> WHAT IS NEEDED
Repeat precisely the span of lines below that opens with the line containing "AMP + dGTP ⇌" and closes with the line containing "ATP + CDP ⇌", both included.

> RECORDS TO PROCESS
◆ ◆ ◆ ◆ ◆

AGORA2 Helicobacter pylori GAM260BSi: Nucleotide interconversion
Organism: Helicobacter pylori GAM260BSi
56 reactions and 27 genes.
Reactions are grouped by the subsystem they have in other AGORA2 strains.

1. 2,3-Cyclic UMP 3-nucleotidohydrolase (23PDE2), EC 3.1.4.16
   2,3-cyclic UMP(1-) + H2O → 3-UMP(2-) + H+  (cytoplasm)
   Genes: HMPREF1418_RS05400

2. 2,3-Cyclic CMP 3-nucleotidohydrolase (23PDE4), EC 3.1.4.16
   2,3-Cyclic CMP + H2O → 3-cmp + H+  (cytoplasm)
   Genes: HMPREF1418_RS05400

3. 2,3-Cyclic AMP 3-nucleotidohydrolase (23PDE7), EC 3.1.4.16
   2,3-Cyclic AMP + H2O → 3-AMP(2-) + H+  (cytoplasm)
   Genes: HMPREF1418_RS05400

4. 2,3-Cyclic GMP 3-nucleotidohydrolase (23PDE9), EC 3.1.4.16
   2,3-Cyclic GMP + H2O → 3-GMP + H+  (cytoplasm)
   Genes: HMPREF1418_RS05400

5. Adenylate Kinase (ADK1), EC 2.7.4.3
   AMP + ATP ⇌ 2 ADP  (cytoplasm)
   Genes: 1159046.3.1082_17.peg

6. adenylate kinase (Inorganic triphosphate) (ADK2), EC 2.7.4.3
   AMP + triphosphate(5-) ⇌ ADP + Diphosphate  (cytoplasm)
   Genes: WP_001954217.1 or HMPREF1418_RS03545

7. Adentylate Kinase (GTP) (ADK3), EC 2.7.4.10, 2.7.4.4
   AMP + GTP ⇌ ADP + GDP  (cytoplasm)
   Genes: 1159046.3.1082_17.peg

8. 3, 5-Bisphosphate Nucleotidase (BPNT), EC 3.1.3.7, 3.1.3.97
   H2O + adenosine 3,5-bismonophosphate(4-) → AMP + phosphate  (cytoplasm)

9. Deoxyguanylate Kinase (dGMP:ATP) (DGK1), EC 2.7.4.12, 2.7.4.13, 2.7.4.8
   ATP + dGMP ⇌ ADP + dGDP  (cytoplasm)
   Genes: HMPREF1418_RS04360 or WP_001058030.1 or HMPREF1418_RS04360 or WP_001058030.1

10. adenylate kinase (dGTP) (ADK9)
   AMP + dGTP ⇌ ADP + dGDP  (cytoplasm)
   Genes: 1159046.3.1082_17.peg

11. Nucleoside-Diphosphate Kinase (ATP:dGDP) (NDPK5), EC 2.7.4.6
   ATP + dGDP ⇌ ADP + dGTP  (cytoplasm)
   Genes: HMPREF1418_RS05820 or WP_001930531.1

12. Deoxyuridine Phosphorylase (DURIPP), EC 2.4.2.1, 2.4.2.2, 2.4.2.3, 2.4.2.4
   Deoxyuridine + phosphate ⇌ 2-Deoxy-D-ribose 1-phosphate + uracil  (cytoplasm)
   Genes: HMPREF1418_RS09720 or WP_001955325.1

13. Nucleoside-Diphosphate Kinase (ATP:GDP) (NDPK1), EC 2.7.4.6
   ATP + GDP ⇌ ADP + GTP  (cytoplasm)
   Genes: HMPREF1418_RS05820 or WP_001930531.1

14. Nucleoside-Diphosphate Kinase (ATP:DIDP) (NDPK10), EC 2.7.4.6
   ATP + dIDP ⇌ ADP + dITP(4-)  (cytoplasm)
   Genes: WP_001930531.1

15. Nucleoside-Diphosphate Kinase (ATP:UDP) (NDPK2), EC 2.7.4.6
   ATP + UDP ⇌ ADP + UTP  (cytoplasm)
   Genes: 1159046.3.1542_16.peg

16. CTP Synthase (NH3) (CTPS1), EC 6.3.4.2
   ATP + Ammonium + UTP → ADP + CTP + 2 H+ + phosphate  (cytoplasm)
   Genes: HMPREF1418_RS04470

17. adenylate kinase (CTP) (ADK5)
   AMP + CTP ⇌ ADP + CDP  (cytoplasm)
   Genes: 1159046.3.1082_17.peg

18. Nucleoside-Diphosphate Kinase (ATP:CDP) (NDPK3), EC 2.7.4.6
   ATP + CDP ⇌ ADP + CTP  (cytoplasm)
   Genes: HMPREF1418_RS05820 or WP_001930531.1

19. dCTP deaminase (DCTPD2), EC 3.5.4.13
   CTP + H2O + H+ → Ammonium + UTP  (cytoplasm)
   Genes: HMPREF1418_RS07845 or WP_000523105.1

20. Uridine triphosphate:AMP phosphotransferase (UTPATPT), EC 2.7.4.10
   AMP + UTP ⇌ ADP + UDP  (cytoplasm)
   Genes: 1159046.3.1082_17.peg

21. Ribonucleoside-Diphosphate Reductase (CDP) (RNDR3), EC 1.17.4.1
   CDP + Reduced thioredoxin → dCDP + H2O + Oxidized thioredoxin  (cytoplasm)
   Genes: HMPREF1418_RS07885 or HMPREF1418_RS06095

22. adenylate kinase (dCTP) (ADK8)
   AMP + dCTP ⇌ ADP + dCDP  (cytoplasm)
   Genes: 1159046.3.1082_17.peg

23. Nucleoside-Diphosphate Kinase (ATP:dCDP) (NDPK7), EC 2.7.4.6
   ATP + dCDP ⇌ ADP + dCTP  (cytoplasm)
   Genes: HMPREF1418_RS05820 or WP_001930531.1

24. dCTP deaminase (DCTPD), EC 3.5.4.13
   dCTP + H2O + H+ → dUTP + Ammonium  (cytoplasm)
   Genes: WP_000523105.1 or HMPREF1418_RS07845

25. adenylate kinase (dUTP) (ADK11)
   AMP + dUTP ⇌ ADP + dUDP  (cytoplasm)
   Genes: 1159046.3.1082_17.peg

26. Nucleoside-Diphosphate Kinase (ATP:dUDP) (NDPK6), EC 2.7.4.6
   ATP + dUDP ⇌ ADP + dUTP  (cytoplasm)
   Genes: HMPREF1418_RS05820 or WP_001930531.1

27. ATP:dUMP Phosphotransferase (URIDK3), EC 3.2.1.18
   ATP + dUMP ⇌ ADP + dUDP  (cytoplasm)
   Genes: WP_001058030.1 or HMPREF1418_RS04360 or WP_001954883.1

28. Nucleoside-Diphosphate Kinase (ATP:IDP) (NDPK9), EC 2.7.4.6
   ATP + IDP(3-) ⇌ ADP + ITP(3-)  (cytoplasm)
   Genes: HMPREF1418_RS05820 or WP_001930531.1

29. ATP:nucleoside-phosphate phosphotransferase (NPPH)
   ATP + Nucleoside phosphate ⇌ ADP + Nucleoside diphosphate  (cytoplasm)
   Genes: HMPREF1418_RS04360 or WP_001058030.1

30. 5-Nucleotidase (dAMP) (NTD6), EC 3.1.3.5, 3.1.3.89
   dAMP(2-) + H2O → 2-deoxyadenosine + phosphate  (cytoplasm)
   Genes: WP_001954536.1

31. 5-Nucleotidase (AMP) (NTD7), EC 3.1.3.5
   AMP + H2O → Adenosine + phosphate  (cytoplasm)
   Genes: WP_001954536.1

32. Adenosine Kinase (ADNK1), EC 2.7.1.20, 2.7.1.74
   Adenosine + ATP → ADP + AMP + H+  (cytoplasm)
   Genes: HMPREF1418_RS02470 or WP_001954025.1

33. Purine-Nucleoside Phosphorylase (Adenosine) (PUNP1), EC 2.4.2.1
   Adenosine + phosphate ⇌ Adenine + alpha-D-Ribose 1-phosphate  (cytoplasm)
   Genes: HMPREF1418_RS09720 or WP_001955325.1

34. Purine-Nucleoside Phosphorylase (Xanthosine) (PUNP7), EC 2.4.2.-, 2.4.2.1
   phosphate + xanthosine ⇌ alpha-D-Ribose 1-phosphate + Xanthine  (cytoplasm)
   Genes: HMPREF1418_RS09720 or WP_001955325.1

35. 5-Nucleotidase (dGMP) (NTD8), EC 3.1.3.5, 3.1.3.89
   dGMP + H2O → Deoxyguanosine + phosphate  (cytoplasm)
   Genes: WP_001954536.1

36. guanosine-3,5-bis(diphosphate) 3-diphosphatase (PPGPPDP), EC 3.1.7.2
   H2O + Guanosine 3,5-bis(diphosphate) → GDP + Diphosphate  (cytoplasm)
   Genes: HMPREF1418_RS08045

37. Ribonucleoside-Diphosphate Reductase (ADP) (RNDR1), EC 1.17.4.1
   ADP + Reduced thioredoxin → dADP + H2O + Oxidized thioredoxin  (cytoplasm)
   Genes: HMPREF1418_RS07885 or HMPREF1418_RS06095

38. adenylate kinase (dATP) (ADK7)
   AMP + dATP ⇌ ADP + dADP  (cytoplasm)
   Genes: 1159046.3.1082_17.peg

39. guanylate kinase (GMPdATP) (GK2), EC 2.7.4.8
   dATP + GMP ⇌ dADP + GDP  (cytoplasm)
   Genes: HMPREF1418_RS04360 or WP_001058030.1

40. Nucleoside-Diphosphate Kinase (ATP:dADP) (NDPK8), EC 2.7.4.6
   ATP + dADP ⇌ ADP + dATP  (cytoplasm)
   Genes: HMPREF1418_RS05820 or WP_001930531.1

41. ATP:AMP Phosphotransferase Ec:2.7.4.11 (r0345)
   ATP + dAMP(2-) ⇌ ADP + dADP  (cytoplasm)
   Genes: HMPREF1418_RS03545 or WP_001954217.1

42. Ribonucleoside-Diphosphate Reductase (GDP) (RNDR2), EC 1.17.4.1
   GDP + Reduced thioredoxin → dGDP + H2O + Oxidized thioredoxin  (cytoplasm)
   Genes: HMPREF1418_RS07885 or HMPREF1418_RS06095

43. Ribonucleoside-Diphosphate Reductase (UDP) (RNDR4), EC 1.17.4.1
   Reduced thioredoxin + UDP → dUDP + H2O + Oxidized thioredoxin  (cytoplasm)
   Genes: HMPREF1418_RS07885 or HMPREF1418_RS06095

44. Sulfate Adenylyltransferase (SADT), EC 2.7.7.4
   ATP + H+ + sulfate → 5-adenylyl sulfate(2-) + Diphosphate  (cytoplasm)
   Genes: 1159046.3.25_11.peg

45. Thymidylate Synthase (TMDS), EC 2.1.1.45
   dUMP + 5,10-Methylenetetrahydrofolate → 7,8-Dihydrofolate + dTMP  (cytoplasm)

46. DTMP Kinase (DTMPK), EC 2.7.4.12, 2.7.4.13, 2.7.4.9
   ATP + dTMP → ADP + dTDP  (cytoplasm)
   Genes: HMPREF1418_RS07335 or WP_001954883.1

47. adenylate kinase (dTTP) (ADK10)
   AMP + dTTP ⇌ ADP + dTDP  (cytoplasm)
   Genes: 1159046.3.1082_17.peg

48. Nucleoside-Diphosphate Kinase (ATP:dTDP) (NDPK4), EC 2.7.4.6
   ATP + dTDP ⇌ ADP + dTTP  (cytoplasm)
   Genes: HMPREF1418_RS05820 or WP_001930531.1

49. UMP Kinase (UMPK), EC 2.7.4.14, 2.7.4.22, 2.7.4.4
   ATP + UMP ⇌ ADP + UDP  (cytoplasm)
   Genes: WP_001954217.1 or HMPREF1418_RS03545 or HMPREF1418_RS04360 or WP_001058030.1

50. Adenylosuccinate Synthase (ADSS), EC 6.3.4.4
   L-aspartate + GTP + IMP → N6-(1,2-Dicarboxyethyl)-AMP + GDP + 2 H+ + phosphate  (cytoplasm)
   Genes: 1159046.3.1173.peg

51. Guanylate Kinase (GMP:ATP) (GK1), EC 2.7.4.8
   ATP + GMP ⇌ ADP + GDP  (cytoplasm)
   Genes: WP_001058030.1 or HMPREF1418_RS04360 or HMPREF1418_RS04360 or WP_001058030.1

52. GMP Reductase (GMPR), EC 1.7.1.7
   GMP + 2 H+ + NADPH → IMP + NADP+ + Ammonium  (cytoplasm)
   Genes: 1159046.3.813.peg

53. IMP Dehydrogenase (IMPD), EC 1.1.1.205
   H2O + IMP + NAD+ → H+ + NADH + Xanthosine 5-phosphate  (cytoplasm)
   Genes: 1159046.3.380_19.peg

54. GMP Synthase (GMPS2), EC 6.3.5.2
   ATP + L-glutamine + H2O + Xanthosine 5-phosphate → AMP + L-glutamate + GMP + 2 H+ + Diphosphate  (cytoplasm)
   Genes: 1159046.3.42_17.peg

55. 5-Nucleotidase (GMP) (NTD9), EC 3.1.3.5
   GMP + H2O → Guanosine + phosphate  (cytoplasm)
   Genes: WP_001954536.1

56. 5-Nucleotidase (XMP) (NTD10), EC 3.1.3.5
   H2O + Xanthosine 5-phosphate → phosphate + xanthosine  (cytoplasm)
   Genes: WP_001954536.1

◆ ◆ ◆ ◆ ◆

> ANSWER FOR THIS EXERCISE
   AMP + dGTP ⇌ ADP + dGDP  (cytoplasm)
   Genes: 1159046.3.1082_17.peg

11. Nucleoside-Diphosphate Kinase (ATP:dGDP) (NDPK5), EC 2.7.4.6
   ATP + dGDP ⇌ ADP + dGTP  (cytoplasm)
   Genes: HMPREF1418_RS05820 or WP_001930531.1

12. Deoxyuridine Phosphorylase (DURIPP), EC 2.4.2.1, 2.4.2.2, 2.4.2.3, 2.4.2.4
   Deoxyuridine + phosphate ⇌ 2-Deoxy-D-ribose 1-phosphate + uracil  (cytoplasm)
   Genes: HMPREF1418_RS09720 or WP_001955325.1

13. Nucleoside-Diphosphate Kinase (ATP:GDP) (NDPK1), EC 2.7.4.6
   ATP + GDP ⇌ ADP + GTP  (cytoplasm)
   Genes: HMPREF1418_RS05820 or WP_001930531.1

14. Nucleoside-Diphosphate Kinase (ATP:DIDP) (NDPK10), EC 2.7.4.6
   ATP + dIDP ⇌ ADP + dITP(4-)  (cytoplasm)
   Genes: WP_001930531.1

15. Nucleoside-Diphosphate Kinase (ATP:UDP) (NDPK2), EC 2.7.4.6
   ATP + UDP ⇌ ADP + UTP  (cytoplasm)
   Genes: 1159046.3.1542_16.peg

16. CTP Synthase (NH3) (CTPS1), EC 6.3.4.2
   ATP + Ammonium + UTP → ADP + CTP + 2 H+ + phosphate  (cytoplasm)
   Genes: HMPREF1418_RS04470

17. adenylate kinase (CTP) (ADK5)
   AMP + CTP ⇌ ADP + CDP  (cytoplasm)
   Genes: 1159046.3.1082_17.peg

18. Nucleoside-Diphosphate Kinase (ATP:CDP) (NDPK3), EC 2.7.4.6
   ATP + CDP ⇌ ADP + CTP  (cytoplasm)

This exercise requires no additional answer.